1992 Kasımının ilk günü, Aydın Engin'le birlikte Cumhuriyet'te çalışmaya başladık. Ailelerimizle birlikte yurtdışından yeni dönmüştük. Aydın, Oya ve oğulları Ekim, 12 Eylül 1980 darbesi nedeniyle, 12 yıl yurtdışında yaşamak zorunda kalmışlardı. Aydın, Frankfurt'ta ekmeğini kazanmak için taksi şoförlüğü yaptı. O günleri, kendine özgü mizahıyla "Ben Frankfurt'ta şoförken" kitabında anlatır. Cumhuriyet'te ikimiz aynı odada çalışacaktık.

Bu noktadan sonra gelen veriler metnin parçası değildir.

Zur regulon
Streptomyces griseus subsp. griseus NBRC 13350, RegPrecise 3

Biological process: Zinc homeostasis
Effector: Zinc ion, (Zn2+)
Regulator family: FUR
Regulator locus tag: SGR_5016
Regulog: Zur - Streptomycetaceae
Regulator type: Transcription factor
Regulation mode: repressor
Size: 10 genes in 3 operons
Method: comparative genomics reconstruction; positions are relative to the first gene's start codon

Regulated operons:
Operon znuA-znuC-znuB-zur
  Sites: TGTTGACAATCGTTTCCACTT at -39 (score 5); AGTTGAAAATGAGTGTCATGA at -17 (score 4.6)
  znuA (SGR_5019): Zinc ABC transporter, periplasmic-binding protein ZnuA
  znuC (SGR_5018): Zinc ABC transporter, ATP-binding protein ZnuC
  znuB (SGR_5017): Zinc ABC transporter, inner membrane permease protein ZnuB
  zur (SGR_5016): Zinc homeostasis transcriptional regulator Zur, Fur family
Operon rpmB2-rpsN2
  Site: ATATGGCAATGGTTTCCATTT at -58 (score 5.6)
  rpmB2 (SGR_545): LSU ribosomal protein L28p
  rpsN2 (SGR_544): SSU ribosomal protein S14p
Operon rpmG2-rpmE2-yciC-rpsR2
  Site: AAATGGAAACCATTGCCATAT at -31 (score 5.6)
  rpmG2 (SGR_546): LSU ribosomal protein L33p
  rpmE2 (SGR_547): LSU ribosomal protein L31p
  yciC (SGR_548): Putative metal chaperone, involved in Zn homeostasis, GTPase of COG0523 family
  rpsR2 (SGR_549): SSU ribosomal protein S18p
crispld2 (ZFIN:ZDB-GENE-130131-1)
Organism: Danio rerio
Type: Gene Ontology causal activity model

Annotated activities:
- crispld2 acts causally upstream of or within roof of mouth development [mutant phenotype: PMID 22887593]
- crispld2 acts causally upstream of or within face morphogenesis [mutant phenotype: PMID 22887593]
- crispld2 acts causally upstream of or within cartilage morphogenesis [mutant phenotype: PMID 22887593]
- crispld2 acts causally upstream of or within embryonic viscerocranium morphogenesis [mutant phenotype: PMID 26297922]
  Evidence (PMID 9512493; Homo sapiens, muscle, skeletal muscle, myotube): The activation of PKBbeta and PKBamma by PDK11 was accompanied by the phosphorylation of the residues equivalent to Thr308 in PKBalpha, namely Thr309 (PKBbeta) and Thr305 (PKBgamma)
46. PDPK1 up-regulates RPS6KB1 by phosphorylation at Thr252 (HDGTVTHtFCGTIEY).
  Evidence (PMID 9445476; Homo sapiens): A regulatory link between p70s6k and pkb was demonstrated, as pdk1 was found to selectively phosphorylate p70s6k at thr229. More importantly, pdk1 activated p70s6k in vitro and in vivo, whereas the catalytically inactive pdk1 blocked insulin-induced activation of p70s6k. one of the most studied signalling events controlled by ptdins(3,4,5)p3, comprises the activation of a group of agc family protein kinases, including isoforms of protein kinase b (pkb)/akt, p70 ribosomal s6 kinase (s6k), serum- and glucocorticoid-induced protein kinase (sgk) and protein kinase c (pkc), which play crucial roles in regulating physiological processes relevant to metabolism, growth, proliferation and survival. Here, we review recent biochemical, genetic and structural studies on the 3-phosphoinositide-dependent protein kinase-1 (pdk1), which phosphorylates and activates the agc kinase members regulated by pi 3-kinase. We also discuss whether inhibitors of pdk1 might have chemotherapeutic potential in the treatment of cancers in which the pdk1-regulated agc kinases are constitutively activated.
47. PDPK1 up-regulates the activity of RPS6KA1 by phosphorylation at Ser221 (DHEKKAYsFCGTVEY).
  Evidence (PMID 10480933; Chlorocebus aethiops, COS-7 cell): Full-length RSK1, RSK2, and RSK3 Are Activated when Coexpressed with PDK1 in COS7 Cells. Ser221 phosphorylation is increased 2–3-fold during ERK-mediated activation of RSK1 in COS1 cells
48. KRAS (GTPase KRas) up-regulates PI3K (complex) by binding.
  Evidence (PMID 21779497; Homo sapiens): Grb2 binds and activates sos, which then activates ras, and this activates p110 independently of p85./it was also described that ras interacts with pi3k in a direct manner./lysine residue 227 is essential for the interaction of ras with pi3k phosphatidylinositol 3-kinase (pi3k) is one of the main effector pathways of ras, regulating cell growth, cell cycle entry, cell survival, cytoskeleton reorganization, and metabolism.
49. KRAS up-regulates the activity of BRAF by binding.
  Evidence (PMID 21779497; Homo sapiens): The raf family of proteins (raf-1, a-raf, and b-raf) is serine/threonine kinases that bind to the effector region of ras-gtp, thus inducing translocation of the protein to the plasma membrane. Once there, raf proteins are activated and phosphorylated by different protein kinases.
50. BCL2 (Apoptosis regulator Bcl-2) down-regulates Apoptosis (phenotype) (indirect).
  Evidence (PMID 1286168; Homo sapiens): Bcl-2 functions to inhibit apoptosis in a variety of in vitro and in vivo experiments, suggesting interference with a central mechanism of apoptosis
51. BCL2 down-regulates the activity of BAX by binding.
  Evidence (PMID 8183370; Homo sapiens, B-lymphocyte, lymphoma cell): Bcl-2 has the unique oncogenic role of extending cell survival by inhibiting a variety of apoptotic deaths. Bcl-2 exerts its action through heterodimerization with bax.
52. PKM (Pyruvate kinase PKM) up-regulates STAT3 by phosphorylation at Tyr705 (DPGSAAPyLKTKFIC).
  Evidence (PMID 22306293; Homo sapiens): Pkm2 activates transcription of mek5 by phosphorylating stat3 at y705. pkm2 regulates mek5 transcription via activation of stat3
53. BRAF (Serine/threonine-protein kinase B-raf) up-regulates MEK1/2 (protein family) by phosphorylation.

Karikatüristlerden Kemal Gökhan ve rahmetli İsmail Gülgeç bize bir karşılama töreni yaptı. Herkesi çağırıyorlardı: "Bir TKP'liyle, bir Maocu aynı odada gelin görün" Aydın, 12 Eylül öncesi, TKP'ye yakın Politika'nın, ben de Maocu Aydınlık gazetesinin genel yayın müdürüydük. Zıt kutuplardaydık. Kendi geçmişimizi eleştirmiş, katı-otoriter örgütlenme yapılarından uzaklaşmıştık.
28 Şubat'ta hedefteydi
Aydın ve ben, 28 Şubat döneminde, Cumhuriyet'in sivri isimleriydik. 28 Şubatçılar, gazeteden atılmamızı istemişlerdi. İlhan Selçuk bunu geri çevirmişti. Aydın, dünya tatlısı esprili bir adamdır. Onunla çalışmak eğlencelidir. Musa Kart'a, başka gazetenin karikatürünü gösterir, "Senden daha iyi yapmış" der, mizahı başlatırdı. Musa da, bir köşe yazarını okur, "ne güzel yazmış, bizim gazetede böyle biri yok" diyerek karşılık verirdi. Atışmaların içinde çoğu zaman Hikmet Çetinkaya da olurdu. Aydın'ın siyasi bakımdan en net tutumu, şiddet konusundadır. Şiddeti ve terörü siyasi mücadelede kabul etmez, kesin bir tavır gösterir. Bu çizgisi hiç değişmedi. Cumhuriyet'e yönelik operasyon nedeniyle, Aydın sorguda. Orada da mutlaka espriler yapıyordur. Karşılaştığı saçmalıkları alaya alıyordur.